[Excerpts from a dataset]
- - - -

- Gromley A et al. (2003) A novel human protein of the maternal centriole is required for the final stages of cytokinesis and entry into S phase. J Cell Biol. PMID 12732615
- Degenkolbe E et al. (2013) A GDF5 point mutation strikes twice--causing BDA1 and SYNS2. PLoS Genet. PMID 24098149
- Wilson LS et al. (2008) Compartmentation and compartment-specific regulation of PDE5 by protein kinase G allows selective cGMP-mediated regulation of platelet functions. Proc Natl Acad Sci U S A. PMID 18757735
- Rusu V et al. (2017) Type 2 Diabetes Variants Disrupt Function of SLC16A11 through Two Distinct Mechanisms. Cell. PMID 28666119
- Imoto M et al. (1998) Identification and functional characterization of a novel human protein highly related to the yeast dynamin-like GTPase Vps1p. J Cell Sci. PMID 9570752
- Schwaerzer GK et al. (2012) New insights into the molecular mechanism of multiple synostoses syndrome (SYNS): mutation within the GDF5 knuckle epitope causes noggin-resistance. J Bone Miner Res. PMID 21976273
- Dai R et al. (2000) c-Jun NH2-terminal kinase targeting and phosphorylation of heat shock factor-1 suppress its transcriptional activity. J Biol Chem. PMID 10747973
- Khare P et al. (2010) Possible important pair of acidic residues in vesicular acetylcholine transporter. Biochemistry. PMID 20225888
- Wright RH et al. (2016) ADP-ribose-derived nuclear ATP synthesis by NUDIX5 is required for chromatin remodeling. Science. PMID 27257257
- Song N et al. (2017) NLRP3 Phosphorylation Is an Essential Priming Event for Inflammasome Activation. Mol Cell. PMID 28943315
- Wozney JM et al. (1988) Novel regulators of bone formation: molecular clones and activities. Science. PMID 3201241
- Sgarra R et al. (2008) Interaction proteomics of the HMGA chromatin architectural factors. Proteomics. PMID 18850631
- Raingeaud J et al. (1995) Pro-inflammatory cytokines and environmental stress cause p38 mitogen-activated protein kinase activation by dual phosphorylation on tyrosine and threonine. J Biol Chem. PMID 7535770
- Hirano Y et al. (2006) Cooperation of multiple chaperones required for the assembly of mammalian 20S proteasomes. Mol Cell. PMID 17189198
- Deloukas P et al. (2004) The DNA sequence and comparative analysis of human chromosome 10. Nature. PMID 15164054
- Wu SF et al. (2020) RIG-I regulates myeloid differentiation by promoting TRIM25-mediated ISGylation. Proc Natl Acad Sci U S A. PMID 32513696
- Koirala S et al. (2013) Interchangeable adaptors regulate mitochondrial dynamin assembly for membrane scission. Proc Natl Acad Sci U S A. PMID 23530241
- Yoshitane H et al. (2012) JNK regulates the photic response of the mammalian circadian clock. EMBO Rep. PMID 22441692
- Ciaffardini F et al. (2014) The cockayne syndrome B protein is essential for neuronal differentiation and neuritogenesis. Cell Death Dis. PMID 24874740
- Huang J et al. (2012) The same pocket in menin binds both MLL and JUND but has opposite effects on transcription. Nature. PMID 22327296
- Fragoza R et al. (2019) Extensive disruption of protein interactions by genetic variants across the allele frequency spectrum in human populations. Nat Commun. PMID 31515488
- Sen T et al. (2012) OGDHL is a modifier of AKT-dependent signaling and NF-κB function. PLoS One. PMID 23152800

- - - -

#### WORK TO BE COMPLETED
Exactly as written, repeat each line from the beginning of the data above to the line containing "- Raingeaud J", inclusive.

#### YOUR SOLUTION
- Gromley A et al. (2003) A novel human protein of the maternal centriole is required for the final stages of cytokinesis and entry into S phase. J Cell Biol. PMID 12732615
- Degenkolbe E et al. (2013) A GDF5 point mutation strikes twice--causing BDA1 and SYNS2. PLoS Genet. PMID 24098149
- Wilson LS et al. (2008) Compartmentation and compartment-specific regulation of PDE5 by protein kinase G allows selective cGMP-mediated regulation of platelet functions. Proc Natl Acad Sci U S A. PMID 18757735
- Rusu V et al. (2017) Type 2 Diabetes Variants Disrupt Function of SLC16A11 through Two Distinct Mechanisms. Cell. PMID 28666119
- Imoto M et al. (1998) Identification and functional characterization of a novel human protein highly related to the yeast dynamin-like GTPase Vps1p. J Cell Sci. PMID 9570752
- Schwaerzer GK et al. (2012) New insights into the molecular mechanism of multiple synostoses syndrome (SYNS): mutation within the GDF5 knuckle epitope causes noggin-resistance. J Bone Miner Res. PMID 21976273
- Dai R et al. (2000) c-Jun NH2-terminal kinase targeting and phosphorylation of heat shock factor-1 suppress its transcriptional activity. J Biol Chem. PMID 10747973
- Khare P et al. (2010) Possible important pair of acidic residues in vesicular acetylcholine transporter. Biochemistry. PMID 20225888
- Wright RH et al. (2016) ADP-ribose-derived nuclear ATP synthesis by NUDIX5 is required for chromatin remodeling. Science. PMID 27257257
- Song N et al. (2017) NLRP3 Phosphorylation Is an Essential Priming Event for Inflammasome Activation. Mol Cell. PMID 28943315
- Wozney JM et al. (1988) Novel regulators of bone formation: molecular clones and activities. Science. PMID 3201241
- Sgarra R et al. (2008) Interaction proteomics of the HMGA chromatin architectural factors. Proteomics. PMID 18850631
- Raingeaud J et al. (1995) Pro-inflammatory cytokines and environmental stress cause p38 mitogen-activated protein kinase activation by dual phosphorylation on tyrosine and threonine. J Biol Chem. PMID 7535770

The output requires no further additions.